When in doubt – PANIC.
Whenever there is some kind of panic, be it weather, earthquake or plague the first instinct seem to be an urge to empty supermarket shelves.
Here in Ireland the obsession seems to be bread. Now I haven’t experienced a bread shortage since the Great Snow of ’82 but there seems to be an urge deep within the Irish psyche to grab every last remaining loaf. At the first whisper of some kind of event, they’re off filling their supermarket trolleys with sliced pans.
Now unless they have gigantic freezer cabinets they will have to develop a taste for green moldy slices, as bread doesn’t last very long. Herself likes a slice of toast in the morning so we get through one slice a day. I now buy half loaves as Herself bitches like mad if there is a hint of green and blue wildlife on her slice [she’s very fussy]. I used to try my hardest to scrape off the fluffy bits but she always somehow knew.

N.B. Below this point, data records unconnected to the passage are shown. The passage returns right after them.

rxn05359_c0: 4-methyl-3-oxo-hexanoyl-ACP:malonyl-[acyl-carrier-protein] C-acyltransferase (decarboxylating) | Malonyl-acyl-carrierprotein- + 2-methylbutyryl-ACP => CO2 + ACP + 4-methyl-3-oxo-hexanoyl-ACP | cytosol | 2.3.1.0 | TEPIRE1_RS05920 and TEPIRE1_RS08850 and TEPIRE1_RS05945 and TEPIRE1_RS08860 | -
rxn05408_c0: 2-methylpropionyl-CoA:[acyl-carrier-protein] transferase | Isobutyryl-CoA + ACP <=> CoA + H+ + isobutyryl-ACP | cytosol | 2.3.1.0 | TEPIRE1_RS05930 | -
rxn05409_c0: 2-methylpropionyl-ACP:malonyl-[acyl-carrier-protein] C-acyltransferase (decarboxylating) | Malonyl-acyl-carrierprotein- + isobutyryl-ACP => CO2 + ACP + 4-methyl-3-oxo-pentanoyl-ACP | cytosol | 2.3.1.0 | TEPIRE1_RS05920 and TEPIRE1_RS08850 and TEPIRE1_RS05945 and TEPIRE1_RS08860 | -
rxn05452_c0: 14-methyl-hexa-decanoyl-ACP:[acyl-carrier-protein] transferase | CoA + 2 H+ + 14-methyl-hexa-decanoyl-ACP <=> fa12coa + ACP | cytosol | 2.3.1.0 | TEPIRE1_RS05930 | -
rxn10215_c0: anteisoheptadecanoyl-1-acylglycerol-3-phosphate O-acyltransferase | fa12coa + 1-anteisoheptadecanoyl-sn-glycerol 3-phosphate => CoA + H+ + 1,2-dianteisoheptadecanoyl-sn-glycerol 3-phosphate | cytosol | 2.3.1.51 | TEPIRE1_RS00785 and TEPIRE1_RS06720 | -
rxn10254_c0: anteisoheptadecanoyl-Diacylglycerol kinase | ATP + 1,2-Dianteisoheptadecanoyl-sn-glycerol <=> ADP + 1,2-dianteisoheptadecanoyl-sn-glycerol 3-phosphate | cytosol | 2.7.1.107 | TEPIRE1_RS05525 | -
rxn10221_c0: anteisoheptadecanoyl-phosphatidate cytidylyltransferase | CTP + 1,2-dianteisoheptadecanoyl-sn-glycerol 3-phosphate <=> PPi + H+ + CDP-1,2-dianteisoheptadecanoylglycerol | cytosol | 2.7.7.41 | TEPIRE1_RS06280 | -
rxn10260_c0: anteisoheptadecanoyl-CDPdiacylglycerol:sn-glycerol-3-phosphate 3-phosphatidyltransferase | Glycerol-3-phosphate + CDP-1,2-dianteisoheptadecanoylglycerol => CMP + Dianteisoheptadecanoylphosphatidylglycerophosphate | cytosol | 2.7.8.5 | - | -
rxn10266_c0: anteisoheptadecanoyl-Phosphatidylglycerophosphate phosphohydrolase | H2O + Dianteisoheptadecanoylphosphatidylglycerophosphate => Phosphate + H+ + Dianteisoheptadecanoylphosphatidylglycerol | cytosol | 3.1.3.27 | - | -
rxn10338_c0: anteisoheptadecanoyl-cardiolipin synthase | 2 Dianteisoheptadecanoylphosphatidylglycerol => Glycerol + Anteisoheptadecanoylcardiolipin (B. subtilis) | cytosol | - | - | -
bio1_biomass: GramPositiveBiomass auto biomass | 41.2914 ATP + 0.00793966 NAD + 0.00793966 NADP + 0.00793966 CoA + 0.00793966 FAD + 0.00793966 Pyridoxal phosphate + 0.00793966 S-Adenosyl-L-methionine + 0.261005 L-Glutamate + 0.00793966 Heme + 0.00793966 Mn2+ + 0.409331 Glycine + 0.00793966 Zn2+ + 0.267561 L-Alanine + 0.0424026 GTP + 0.323695 L-Lysine + 0.148326 L-Aspartate + 0.00793966 GSH + 0.00793966 Sulfate + 0.193398 L-Arginine + 0.0261242 CTP + 0.261005 L-Glutamine + 0.216753 L-Serine + 0.00793966 TPP + 0.00793966 Cu2+ + 0.113498 L-Methionine + 0.0282247 UTP + 0.00793966 Ca2+ + 0.0544956 L-Tryptophan + 0.176189 L-Phenylalanine + 41.257 H+ + 0.11104 L-Tyrosine + 0.056954 L-Cysteine + 0.00793966 Tetrahydrofolate + 0.00793966 Cl- + 0.34746 L-Leucine + 0.016798 dATP + 0.00793966 Putrescine + 0.0819482 L-Histidine + 0.161028 L-Proline + 0.148326 L-Asparagine + 0.00793966 Co2+ + 0.307716 L-Valine + 0.186842 L-Threonine + 0.00793966 Calomide + 0.00793966 10-Formyltetrahydrofolate + 0.00793966 K+ + 0.00793966 Riboflavin + 0.0100788 dGTP + 0.00793966 Mg + 0.00793966 Spermidine + 0.270429 L-Isoleucine + 0.00793966 5-Methyltetrahydrofolate + 0.0100788 dCTP + 0.016798 TTP + 0.00793966 Siroheme + 0.00180606 Bactoprenyl diphosphate + 0.00793966 Fe2+ + 0.00793966 fe3 + 0.00180606 tcam + 0.00793966 ACP + 0.00793966 2-Demethylmenaquinone 8 + 0.00793966 Menaquinone 8 + 0.00858713 phosphatidylethanolamine dioctadecanoyl + 0.00858713 Phosphatidylglycerol dioctadecanoyl + 0.00793966 Ubiquinone-8 + 0.00180606 Peptidoglycan polymer (n subunits) + 0.00180606 glycerol teichoic acid (n=45), linked, unsubstituted + 0.00180606 glycerol teichoic acid (n=45), linked, D-ala substituted + 0.00180606 glycerol teichoic acid (n=45), linked, glucose substituted + 0.00858713 Diisoheptadecanoylphosphatidylethanolamine + 0.00858713 Dianteisoheptadecanoylphosphatidylethanolamine + 0.00858713 Diisoheptadecanoylphosphatidylglycerol + 0.00858713 Dianteisoheptadecanoylphosphatidylglycerol + 0.00180606 Stearoyllipoteichoic acid (n=24), linked, unsubstituted + 0.00180606 Isoheptadecanoyllipoteichoic acid (n=24), linked, unsubstituted + 0.00180606 Anteisoheptadecanoyllipoteichoic acid (n=24), linked, unsubstituted + 0.00180606 Stearoyllipoteichoic acid (n=24), linked, glucose substituted + 0.00180606 Isoheptadecanoyllipoteichoic acid (n=24), linked, glucose substituted + 0.00180606 Anteisoheptadecanoyllipoteichoic acid (n=24), linked, glucose substituted + 0.00180606 Stearoyllipoteichoic acid (n=24), linked, N-acetyl-D-glucosamine + 0.00180606 Isoheptadecanoyllipoteichoic acid (n=24), linked, N-acetyl-D-glucosamine + 0.00180606 Anteisoheptadecanoyllipoteichoic acid (n=24), linked, N-acetyl-D-glucosamine + 0.00180606 Stearoyllipoteichoic acid (n=24), linked, D-alanine substituted + 0.00180606 Isoheptadecanoyllipoteichoic acid (n=24), linked, D-alanine substituted + 0.00180606 Anteisoheptadecanoyllipoteichoic acid (n=24), linked, D-alanine substituted + 0.00858713 Stearoylcardiolipin (B. subtilis) + 0.00858713 Isoheptadecanoylcardiolipin (B. subtilis) + 0.00858713 Anteisoheptadecanoylcardiolipin (B. subtilis) + Protein biosynthesis + DNA replication + RNA transcription => 45.354 H2O + 41.257 ADP + 41.2491 Phosphate + 0.1849 PPi + 0.00793966 Dimethylbenzimidazole + 0.00793966 Cobinamide + Biomass + 0.00793966 apo-ACP + 0.00722423 Peptidoglycan polymer (n-1 subunits) | cytosol | - | - | -
rxn10199_c0: Peptidoglycan subunit synthesis | Undecaprenyl-diphospho-N-acetylmuramoyl--N-acetylglucosamine-L-ala-D-glu-meso-2-6-diaminopimeloyl-D-ala-D-ala + Peptidoglycan polymer (n-1 subunits) <=> Bactoprenyl diphosphate + Peptidoglycan polymer (n subunits) | cytosol | - | TEPIRE1_RS03490 | -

I suppose there is some logic in grabbing bread, though my preference would be to stock up on whiskey and baccy. Man cannot live by bread alone, but it helps.
But then I look across the water, and what are they stockpiling? Fucking toilet rolls! Why, in the name of God? Toilet paper? Do the Brits expect any snowstorm or lurgy to give them explosive diarrhea? They don’t care if they starve just so long as their arses are clean?
I suspect it goes back to their childhood when their mammies told them to always put on clean underwear when going out “as you never know when you’ll be hit by a bus”. I always imagined if I were hit by a bus then I would have more pressing thoughts than whether my pants were clean or not [and having been hit by a bus I imagine I would have crapped myself anyway?].
On the other hand, maybe they have the idea that when they pop their clogs they can be wrapped in toilet paper and mummify themselves?
Or maybe their impending doom gives them an urge to write their life stories?